Si mes parents étaient tous deux enseignants en linguistique, j'ai fait très tôt le choix d'une carrière scientifique. Devenue médecin, je me suis installée en 2003 comme médecin généraliste, dans un petit village de l'Ouest lyonnais. Dans cette jolie région rurale, j'ai exercé au sein de deux cabinets médicaux différents pendant un peu plus de onze années, avant de changer de vie.

Depuis 2014, je vis en Suisse avec mon mari et mes deux enfants. J'exerce toujours la médecine, mais cette fois aux urgences, à l'hôpital de Pourtalès, à Neuchâtel. Un nouveau défi dans lequel je m'épanouis totalement, moi qui ai longtemps hésité entre le métier de médecin de famille et une carrière au Samu...

Et l'écriture, dans tout ça ?

Depuis l'adolescence, je n'ai jamais cessé d'écrire. On dit que beaucoup de soignants ont ce besoin, un exutoire peut-être, d'oublier dans la pratique artistique les difficultés d'un métier souvent psychologiquement éprouvant. Je ne sais pas si c'est mon cas, mais il est vrai que j'ai toujours puisé dans l'écriture une profonde sérénité.

Au début, comme beaucoup d'auteurs en herbe je pense, je me suis essayée à raconter de petites histoires, des nouvelles ou des romans très courts. Bien sûr, tout cela était encore très confidentiel et je n'écrivais que pour moi. Ce n'est que bien des années après, alors que j'étais interne au Samu de Lyon, que j'ai terminé mon premier roman, inspiré de mon expérience d'urgentiste au sein de ce service unique en son genre. Basée sur des faits réels, chaque histoire était l'occasion de mettre en scène mon quotidien professionnel, au fil des interventions de mon héros, médecin urgentiste.

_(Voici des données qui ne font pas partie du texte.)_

- pheta2: (decreased area) pheta2<vt3/vt3> ZDB-PUB-200403-16; (increased amount) pheta2<vt3/vt3> ZDB-PUB-200403-16
- phf21ab: (deformed) WT + MO1-phf21ab ZDB-PUB-120718-1
- pitx2: (position) WT + MO4-pitx2 ZDB-PUB-120207-8; (hypoplastic) WT + MO4-pitx2 ZDB-PUB-120207-8; (shape) WT + MO4-pitx2 ZDB-PUB-120207-8; 2 more
- pknox1.2 (pbx/knotted 1 homeobox 1.2): (malformed) WT + MO1-pknox1.2 ZDB-PUB-100504-7; (decreased size) WT + MO1-pknox1.2 ZDB-PUB-100504-7
- plcb3: (decreased length) plcb3<th210/th210> (AB) ZDB-PUB-070210-22; (deformed) plcb3<th210/th210> (AB) ZDB-PUB-070210-22; (decreased size) plcb3<th210/th210> ZDB-PUB-970210-30; 1 more
- pls3: (malformed) zf195Tg + MO2-pls3 ZDB-PUB-131107-1; (decreased length) zf195Tg + MO2-pls3 ZDB-PUB-240915-13; (spatial pattern) zf195Tg + MO2-pls3 ZDB-PUB-240915-13; 1 more
- pmm2: (decreased distance ceratohyal cartilage) WT + MO2-pmm2 ZDB-PUB-120909-7; (morphology) WT + MO2-pmm2 ZDB-PUB-120909-7; (shortened) pmm2<sa10150/sa10150> ZDB-PUB-211117-6; 3 more
- pold1: (sharp) pold1<tf21c/tf21c> ZDB-PUB-970210-29; (decreased width) pold1<tf21c/tf21c> ZDB-PUB-970210-29
- polr1a: (unfused from Meckel's cartilage) polr1a<hi3639Tg/hi3639Tg> ZDB-PUB-180512-7; (decreased size) polr1a<hi3639Tg/hi3639Tg> ZDB-PUB-180512-7
- polr1c: (decreased size) polr1c<hi1124Tg/hi1124Tg> ZDB-PUB-160725-1; (malformed) polr1c<hi1124Tg/hi1124Tg> ZDB-PUB-180523-8
- polr1d: (malformed) polr1d<hi2393Tg/hi2393Tg> ZDB-PUB-180523-8; (decreased size) polr1d<hi2393Tg/hi2393Tg> ZDB-PUB-160725-1
- ponzr1: (deformed) WT + MO1-ponzr1 ZDB-PUB-070614-15
- prdm16: (decreased distance palatoquadrate cartilage) prdm16<co1006/co1006> ZDB-PUB-200212-13; (hypoplastic) prdm16<co1006/co1006> ZDB-PUB-200212-13; (shortened) WT + MO2-prdm16 ZDB-PUB-121120-12
- prdm5: (shortened) prdm5<hi61Tg/hi61Tg> ZDB-PUB-121120-12
- psmb1: (decreased size) psmb1<hi2939Tg/hi2939Tg> ZDB-PUB-221209-7; (decreased size) psmb1<hi2939Tg/hi2939Tg> ZDB-PUB-240823-2; (chondrocyte decreased amount) psmb1<hi2939Tg/hi2939Tg> ZDB-PUB-240823-2; 1 more
- psmc6 (proteasome 26S subunit, ATPase 6): (decreased size) psmc6<hi3593Tg/hi3593Tg> ZDB-PUB-221209-7
- psmd7: (morphology) AB + MO1-psmd7 ZDB-PUB-170430-8
- ptch1: (osteoblast increased amount) ptch1<tj222/tj222> ZDB-PUB-091120-45; (osteoblast increased amount) ptch1<tj222/tj222>; zf132Tg ZDB-PUB-091120-45
- ptch2 (patched 2): (osteoblast increased amount) ptch2<hu1602/hu1602>; zf132Tg ZDB-PUB-091120-45; (osteoblast increased amount) ptch2<hu1602/hu1602> ZDB-PUB-091120-45; (osteoclast differentiated) ptch2<hu1602/hu1602> ZDB-PUB-091120-45
- pth1a: (decreased distribution) WT + MO2-pth1a ZDB-PUB-150415-2; (decreased amount) WT + MO2-pth1a ZDB-PUB-150415-2; (decreased length) WT + MO2-pth1a ZDB-PUB-150415-2
- radil: (hypoplastic) WT + CRISPR1-radil + CRISPR2-radil ZDB-PUB-221210-9
- rbm24a: (absent) WT + MO1-rbm24a ZDB-PUB-140830-3
- rerea: (cartilage development disrupted) rerea<tb210/tb210>; ba2Tg ZDB-PUB-141024-1; (sloped downward) rerea<tb210/tb210> ZDB-PUB-970210-29
- rfc2: (increased angle to Meckel's cartilage) rfc2<ck179a/ck179a> ZDB-PUB-241008-4; (decreased length) rfc2<ck179a/ck179a> ZDB-PUB-241008-4
- rfc5 (replication factor C (activator 1) 5): (increased angle to Meckel's cartilage) rfc5<ck171a/ck171a> ZDB-PUB-241008-4
- rgp1: (malformed) AB + CRISPR1-rgp1 ZDB-PUB-200115-5; (decreased length) rgp1<vmc6/vmc6> (AB) ZDB-PUB-230228-32; (decreased length) rgp1<vmc5/vmc5> (AB) ZDB-PUB-230228-32; 2 more
- ric1: (decreased length) ric1<m715/m715> (AB) ZDB-PUB-200115-5; (malformed) ric1<m715/m715> (AB) ZDB-PUB-200115-5; (malformed) ric1<m641/m641> (AB) ZDB-PUB-200115-5; 4 more
- rmrp: (chondrocyte disorganized) rmrp<zf3563/zf3563> ZDB-PUB-190627-12
- roh: (mislocalised dorsally) roh<m193/m193> (AB) ZDB-PUB-970210-31
- rpl13 (ribosomal protein L13): (decreased width) rpl13<upv3/upv3> ZDB-PUB-201002-24
- rptor: (decreased length) rptor<au93/au93> (AB) ZDB-PUB-240322-2
- rspo3: (decreased length) rspo3<zf3495/zf3495> ZDB-PUB-210314-3
- runx3: (aplastic) WT + MO1-runx3 ZDB-PUB-121206-47
- s1pr2: (disorganized) s1pr2<m93/m93> ZDB-PUB-120106-5; (malformed) s1pr2<m93/m93> ZDB-PUB-120106-5; (hypoplastic) s1pr2<m93/m93> ZDB-PUB-120106-5; 1 more
- sar1b: (decreased size) AB + MO1-sar1b ZDB-PUB-150107-8
- scrib (scribble planar cell polarity protein): (deformed) scrib<rw468/rw468> ZDB-PUB-151016-16
- scxa: (ligament decreased amount) scxa<kg170/kg170> (AB) ZDB-PUB-190518-9
- sec13: (malformed) WT + MO1-sec13 ZDB-PUB-080826-30; (malformed) WT + MO2-sec13 ZDB-PUB-080826-30
- sec24d: (decreased length) AB + MO1-sec24d ZDB-PUB-100511-10; (chondrocyte length) sec24d<m494/m494> (AB) ZDB-PUB-100511-10; (chondrocyte disorganized) sec24d<m494/m494> (AB) ZDB-PUB-100511-10; 3 more
- sgo1: (morphology) sgo1<hu13334/hu13334> (TL) ZDB-PUB-220312-4
- sh3pxd2aa: (absent) WT + MO1-sh3pxd2aa + MO2-sh3pxd2aa ZDB-PUB-110803-32
- skib: (flat) WT + MO1-skib ZDB-PUB-121010-38; (shortened) WT + MO1-skib ZDB-PUB-121010-38
- slc10a7: (decreased size) WT + MO1-slc10a7 ZDB-PUB-180609-12
- smad5: (decreased length) smad5<b1100/b1100> ZDB-PUB-111027-51; (position) smad5<b1100/b1100> ZDB-PUB-111027-51; (overlap with Meckel's cartilage) smad5<b1100/b1100> ZDB-PUB-111027-51; 1 more
- smarca4a: (decreased size) smarca4a<s481/s481> ZDB-PUB-151111-3
- smc5: (decreased distance ceratohyal cartilage) smc5<rj51/rj51> ZDB-PUB-230112-1
- sox32: (decreased size) sox32<ta56/ta56>; kca4Tg/+ ZDB-PUB-120106-5; (shape) sox32<ta56/ta56>; kca4Tg/+ ZDB-PUB-120106-5; (decreased size) sox32<ta56/ta56>; el137Tg; kca4Tg/+ ZDB-PUB-120106-5
- sox9a: (decreased size) sox9a<tw37/+>; sox9a<hi1134Tg/+> ZDB-PUB-021030-1; (decreased size) sox9a<tw37/tw37> ZDB-PUB-021030-1; (decreased size) WT + MO2-sox9a + MO3-sox9a ZDB-PUB-021030-1; 5 more
- sox9b: (decreased size) WT + MO2-sox9b + MO3-sox9b ZDB-PUB-050209-1
- sparc (secreted protein, acidic, cysteine-rich (osteonectin)): (decreased size) AB + MO3-sparc ZDB-PUB-080429-7; (aplastic) AB + MO3-sparc ZDB-PUB-080429-7; (decreased size) AB + MO2-sparc ZDB-PUB-080429-7
- specc1: (absent) WT + MO1-specc1 ZDB-PUB-110629-38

Moi qui ai souvent dit, plus tard, que je ne voulais pas écrire sur moi et ma réalité, j'ai donc commencé par raconter un monde connu, celui des urgences, dans lequel je baigne depuis bientôt vingt ans... Sans doute fallait-il en passer par là, et avec le recul, je regarde avec beaucoup de tendresse ce recueil de jeunesse, qui n'a jamais été publié.

Même si je n'ai pas jusqu'à présent écrit de roman strictement "médical", on rencontre bien souvent dans mes histoires des médecins, des infirmières ou des pompiers... On ne se refait pas ! J'ai d'ailleurs écrit plusieurs nouvelles médicales, dont une publiée dans le tome 2 de "33 histoires vraies racontées par des médecins". L'autre, Sébastien, a été sélectionnée et publiée en 2016 par le Courrier, un journal d'information suisse, et vous pouvez la lire sur ce site grâce au lien de la section "nouvelle gratuite".

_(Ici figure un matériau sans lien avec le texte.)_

Organism: Homo sapiens
Source: Enrichr library Rare Diseases AutoRIF ARCHS4 Predictions
Set type: genes associated with a disease
Resource: https://amp.pharm.mssm.edu/geneshot/

Genes (200):
DHX37, NOB1, EBNA1BP2, C1QBP, H2AX, FBL, MRPL4, ZMYND19, RPL36A, RPS7, POLR2E, ADRM1, PRELID1, IMPG1, RPL35, NPM3, SRM, MRTO4, RPLP2, PPM1G, POLR2L, UBE2S, HSD17B10, STIP1, GADD45GIP1,
NELFB, CDC25A, CDC20, NAA10, IRAK1, RPS18, U2AF2, RPS11, SLC1A5, INCENP, REXO4, RPL36, COX8A, RPS2, MRPS24, TUFM, MYBBP1A, COA4, PKMYT1, NOC2L, RPL27, AP2S1, CCDC124, GPATCH4, ANP32B,
MRPL21, ATP5MC1, MRPS34, TIMM13, SSRP1, PDAP1, KHSRP, RPL12, EIF3K, CAD, IPO4, PES1, MYBL2, LSM4, THOP1, RUVBL2, E2F1, RPS17, PPIA, RPS15, RPL7A, EIF3B, EIF3G, RPS5, UBA52,
NME1, RPSA, PPP1R14B, MRPL12, HNRNPAB, PRPF19, RPS23, RPL18, MCM7, MCM2, CCT3, DDX54, SSNA1, PRMT1, RCC2, DCTPP1, MDH2, GNAT1, SNRPA, RPS9, CYC1, PRDX1, TRIM28, COX4I1, MRPL20,
RPLP0, TRAP1, RRP9, CCT7, MRPL28, CDCA5, POLD1, APRT, YBX1, MRPL37, MCM4, NDUFS5, TRIP6, MRPS2, RPS2P5, ERH, NDUFS6, TK1, NHP2, AURKAIP1, RPS20, ADISSP, MIF, IMPDH2, RANGAP1,
SPINDOC, VARS1, DAZAP1, SNRPD3, PPAN, KIFC1, STOML2, TOMM40, SNRPB, PRPS1, TOMM6, LRRC59, RPL14, UQCRH, PSMB2, ATP5MC2, RPL8, ALYREF, PARP1, ATAD3A, KARS1, CDC45, WDR77, ISOC2, HDGF,
NCAPG2, LONP1, PYCR1, NUDC, ATP5MF, RPL29, HNRNPF, PSMD8, TYMS, RPL22, TOMM22, PHB1, PHB2, POLD2, UBE2M, RPS10, WDR5, RANBP1, ZNF598, PA2G4, EDF1, BANF1, PGAM1, SHMT2, SNRPC,
MZT2B, NME2, RPL10A, TCOF1, RPL26, AK2, EIF3I, EIF5A, CHCHD2, DHFR, CDT1, LMNB2, TRMT112, CCT4, BTF3, FEN1, MCM5, CCDC86, SNRPD2, MRPL11, RPS28, AHCY, PTBP1, RRS1, STRA13

Gene list: Infantile-onset ascending hereditary spastic paralysis
Organism: Schizosaccharomyces pombe
Source: Gene Ontology annotations
Aspect: molecular function
Evidence codes: IEA electronic annotation; ISO sequence orthology

Genes annotated directly (1):
- fas1 (fatty acid synthase beta subunit Fas1): enables, IEA; ISO

GO term: enoyl-[acyl-carrier-protein] reductase (NADH) activity
Catalysis of the reaction: a 2,3-saturated acyl-[ACP] + NAD+ = a (2E)-enoyl-[ACP] + H+ + NADH.
Identifier: GO:0004318
Parent terms: is a enoyl-[acyl-carrier-protein] reductase [NAD(P)H] activity
Sorangium cellulosum: curated Gene Ontology annotations
Source: UniProt-GOA
Evidence codes: IDA direct assay; NAS non-traceable author statement

oxidoreductase activity, acting on paired donors, with incorporation or reduction of molecular oxygen (molecular function, GO:0016705)
- cyp167A1 (Epothilone C/D epoxidase): enables, NAS PMID:10831849

epothilone biosynthetic process (biological process, GO:0050814)
- cyp167A1: involved in, IDA PMID:10831849
Organism: Drosophila melanogaster
Source: FlyEnrichr library GO Biological Process 2018
Set type: genes annotated to a Gene Ontology biological process

Genes (9):
- scw (screw)
- gbb (glass bottom boat)
- Med (Medea)
- hiw (highwire)
- sog (short gastrulation)
- tkv (thickveins)
- mav (maverick)
- sax (saxophone)
- dpp (decapentaplegic)

Set: cellular response to BMP stimulus (GO:0071773)
inner plaque of mitotic spindle pole body
Candida dubliniensis CD36, Gene Ontology annotations

One of three laminate structures that form the mitotic spindle pole body; the inner plaque is in the nucleus.

Identifier: GO:0061497
Parent terms: is a inner plaque of spindle pole body; part of mitotic spindle pole body
Aspect: cellular component
Evidence codes: IEA electronic annotation

Genes annotated directly (3):
- CD36_32280 (uncharacterized protein): located in, IEA
- SPC98 (Spc98p): located in, IEA
- TUB4 (gamma-tubulin): located in, IEA
Set: Human rhinovirus A53 1D (VP1)
Species: Homo sapiens
Database: Enrichr library Virus-Host PPI P-HIPSTer 2020
Set type: human proteins that interact, or are predicted to interact, with a virus or viral protein
Resource: http://phipster.org/

Genes (30):
YWHAZ, BAG3, VARS1, SRC, FN1, PFAS, YWHAB, HSPA5, SUMO2, NPM1, FASLG, CD8A, CSNK2A1, LILRB1, BRCA1, YWHAQ, STAT1, VCAM1, YWHAE, GRB2, ATM, ICAM1, YWHAG, EZR, SFN,
EP300, STAT3, SRPK2, YWHAH, CUL1
Guide to Pharmacology Chemical Ligands of Receptors
Organism: Homo sapiens
Source: Harmonizome
Chemical ligand-receptor interactions curated by experts

## vinblastine
Genes: TUBB

## SGC‑CBP30
Genes: CREBBP, EP300

## trihexyphenidyl
Genes: CHRM1

## tolazoline
Genes: ADRA2A, ADRA2B, ADRA2C

## TAK-779
Genes: CCR2, CCR5

## 4-DAMP
Genes: CHRM1, CHRM2, CHRM3, CHRM4, CHRM5

## omalizumab
Genes: IGHE

## MGS0039
Genes: GRM2, GRM3

## levodopa
Genes: GPR143

## bicalutamide
A sulfone that is an oral non-steroidal antiandrogen used in the treatment of prostate cancer and hirsutism. (Chemical Entities of Biological Interest Ontology, CHEBI_3090)
Genes: AR

## bimatoprost
Genes: PTGFR

## i-Boc-Met-Leu-Phe
Genes: FPR1

## ONO-AE-248
Genes: PTGER2, PTGER3

## GR 218 231
Genes: HTR1A

## dydrogesterone
Genes: PGR

## NPY-(13-36) (pig)
Genes: NPY1R, NPY2R, NPY4R, NPY5R

## TCS 2510
Genes: PTGER4

## canagliflozin
A C-glycosyl compound that is used (in its hemihydrate form) for treatment of type II diabetes via inhibition of sodium-glucose transport protein subtype 2. (Chemical Entities of Biological Interest Ontology, CHEBI_73274)
Genes: SLC5A1, SLC5A2

## SKF-81297
Genes: DRD1

## neratinib
A quinoline compound having a cyano group at the 3-position, a 3-chloro-4-(2-pyridylmethoxy)anilino group at the 4-position, a 4-dimethylamino-trans-but-2-enamido group at the 6-position, and an ethoxy group at the 7-position. (Chemical Entities of Biological Interest Ontology, CHEBI_61397)
Genes: EGFR, ERBB2

## 4-thio-UTP
Genes: P2RY2

## RWJ-56110
Genes: F2R

## SC-51322
Genes: PTGER1, PTGER3

## lorazepam
Genes: ADRA1B

## neomycin
A broad-spectrum highly toxic antibiotic or mixture of antibiotics produced by a streptomyces (Streptomyces fradiae) and used medically especially to treat local infections. (Chemical Entities of Biological Interest Ontology, CHEBI_7507)
Genes: CASR

## RB-400
Genes: CCKBR

## certolizumab pegol
Genes: TNF

## pilocarpine
Genes: CHRM1, CHRM2, CHRM3, CHRM4, CHRM5

## guanabenz
Genes: ADRA2A, ADRA2B, ADRA2C

## CGP 20712A
Genes: ADRB1, ADRB3
Oryza meyeriana: curated Gene Ontology annotations
Source: UniProt-GOA
Evidence codes: ISS sequence or structural similarity

plastid (cellular component, GO:0009536)
- matK (Maturase): located in, ISS PMID:10588717
# histone H4-K5 acetylation

Organism: Homo sapiens
Source: miEAA, miRPathDB GO Biological process mature

microRNAs (3):
hsa-miR-21-5p, hsa-miR-3154, hsa-miR-4761-3p
# Accupril

Organism: Homo sapiens
Source: DSigDB
Evidence: text mining of abstracts

Genes named with it (1):
- ACE (angiotensin I converting enzyme): PMID 21757458, 24250503, 22803141, 20102890, 23952255, 21982660
Organism: Arabidopsis thaliana
Source: Gene Ontology annotations
Aspect: cellular component
Evidence codes: IDA direct assay

Genes annotated directly (1):
- FKBP15-2 (FK506- and rapamycin-binding protein 15 kD-2): colocalizes with, IDA PMID:29864524

GO term: endoplasmic reticulum cisternal network
A subcompartment of the endoplasmic reticulum consisting of flattened, disc-shaped domains known as cisternae. These are typically found close to the nucleus and are generally more prominent in secretory cells.
Identifier: GO:0071781
Synonyms: ER cisternal network
Parent terms: is a endoplasmic reticulum subcompartment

Après le Samu, j'ai écrit plusieurs romans de fiction, se déroulant dans les milieux les plus divers. Mes héros sont éleveurs de chevaux, musiciens ou cuisiniers, dompteurs de fauves ou acrobates, policiers ou bien médecins, marins, gardiens de phare et même pilotes automobiles.

C'est ce que j'aime dans l'écriture. Cette omnipotence, cette capacité de créer à l'infini et de décider du sort des personnages, qu'à volonté on épargne ou on gracie, qu'on fait souffrir ou à qui on offre une existence paisible et heureuse.

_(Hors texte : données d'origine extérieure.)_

abnormality of prenatal development or birth
Homo sapiens, Harmonizome dataset GWASdb SNP-Phenotype Associations

An abnormality of the fetus or the birth of the fetus, excluding structural abnormalities. (Human Phenotype Ontology, HP_0001197)

Link: http://jjwanglab.org/gwasdb/gwasdb2/gwasdb2/go_trait/HP:0001197
Set type: phenotype
Association: gene-phenotype associations by manual GWAS curation
Measurement: genetic association by data aggregation from genome-wide association and other genetic association studies

Genes (91):
ACKR1, GGT1, LUC7L, SLC22A12, NRXN2, CCND3, TMPRSS6, SLC2A9, ABO, G6PD, SH2B3, HFE, CDKAL1, LIPC, RCL1, PSMD3, ABCG2, ALPL, PNPLA3, GP1BA, MARCHF8, GCKR, GPLD1, THPO, PRKAG2,
SLC14A2, TNFRSF13B, THRB, TIMM23, ALDH2, DOCK7, HBA1, DENND4A, TMEM79, BRAP, SAMM50, UBE2L3, WDR72, CDK6, XPO7, RPS11, TERT, LRP2, PRKCE, TYMP, CCDC162P, TFR2, CETP, IGF2BP2, BAZ1B,
MMP26, ITGA4, FGF14, GALP, NCAPH2, MYCBP2, ZNF295-AS1, EPO, MMP25, CACHD1, INVS, MCM8, MUC22, WWTR1, SFR1, ERP44, RUNX1, LMNTD1, ESRRG, ADRA1D, FAM234A, ABCA1, GPC6, TINAG, HYDIN,
APOC1, COL4A2, TRPM3, AHNAK, TGFBR3, ARPP21, SF3A2, ASTN2, CA5A, CTNNA3, TPM4, ZAN, MYB, SLC17A3, TFRC, SPTA1
Organism: Homo sapiens
Source: Harmonizome dataset NURSA Protein-Protein Interactions
Set type: interacting protein
Association: protein-protein associations by co-occurrence of proteins in complexes recovered using IP-MS
Measurement: protein complex by immuno-precipitation followed by mass spectrometry

Genes (1):
- WNK1 (WNK lysine deficient protein kinase 1)

Gene list: WNK4
WNK lysine deficient protein kinase 4. This gene encodes a member of the WNK family of serine-threonine protein kinases. The kinase is part of the tight junction complex in kidney cells, and regulates the balance between NaCl reabsorption and K(+) secretion. The kinase regulates the activities of several types of ion channels, cotransporters, and exchangers involved in electrolyte flux in epithelial cells. Mutations in this gene result in pseudohypoaldosteronism type IIB.[provided by RefSeq, Sep 2009] (NCBI Entrez Gene Database, 65266)
Link: http://www.ncbi.nlm.nih.gov/gene/65266
# neurodevelopmental disorder with speech impairment and dysmorphic facies

Organism: Xenopus laevis
Source: Alliance of Genome Resources disease annotations
Evidence codes: IEA electronic annotation

A autosomal dominant intellectual developmental disorder characterized by developmental delay associated with mild to moderately impaired intellectual development or learning difficulties, behavioral or psychiatric abnormalities, and delayed speech and language acquisition that has material basis in heterozygous mutation in the SETD1A gene on chromosome 16p11.

Associated genes (2):
- setd1a.L (SET domain containing 1A L homeolog): implicated via orthology, IEA based on SETD1A (Hsa)
- setd1a.S (SET domain containing 1A S homeolog): implicated via orthology, IEA based on SETD1A (Hsa)

Identifier: DOID:0070417
Synonyms: NEDSID
Parent terms: is a autosomal dominant intellectual developmental disorder; is a Facies; is a speech disorder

La création littéraire est un bonheur sans fin, et avoir la chance qu'un éditeur ait cru en moi et m'ait publiée un privilège. Car être lue, voilà bien la finalité, l'espoir de tout écrivain. Faire partager son imaginaire au-delà de la bienveillance du premier cercle de lecteurs, les intimes dont l'affection, même si elle est un encouragement précieux, fait forcément douter de l'objectivité... Etre lue, critiquée et pourquoi pas aimée, par des lecteurs inconnus qui dans l'histoire que je leur raconte, auront pris un plaisir vrai et sans s'y sentir obligés... Voilà pour moi la plus belle des récompenses...

Alors merci à vous, lecteurs connus et inconnus, merci de me laisser vous entraîner dans mon petit monde imaginaire. J'espère que vous vous y plairez, et que durant longtemps encore, nous pourrons cheminer ensemble...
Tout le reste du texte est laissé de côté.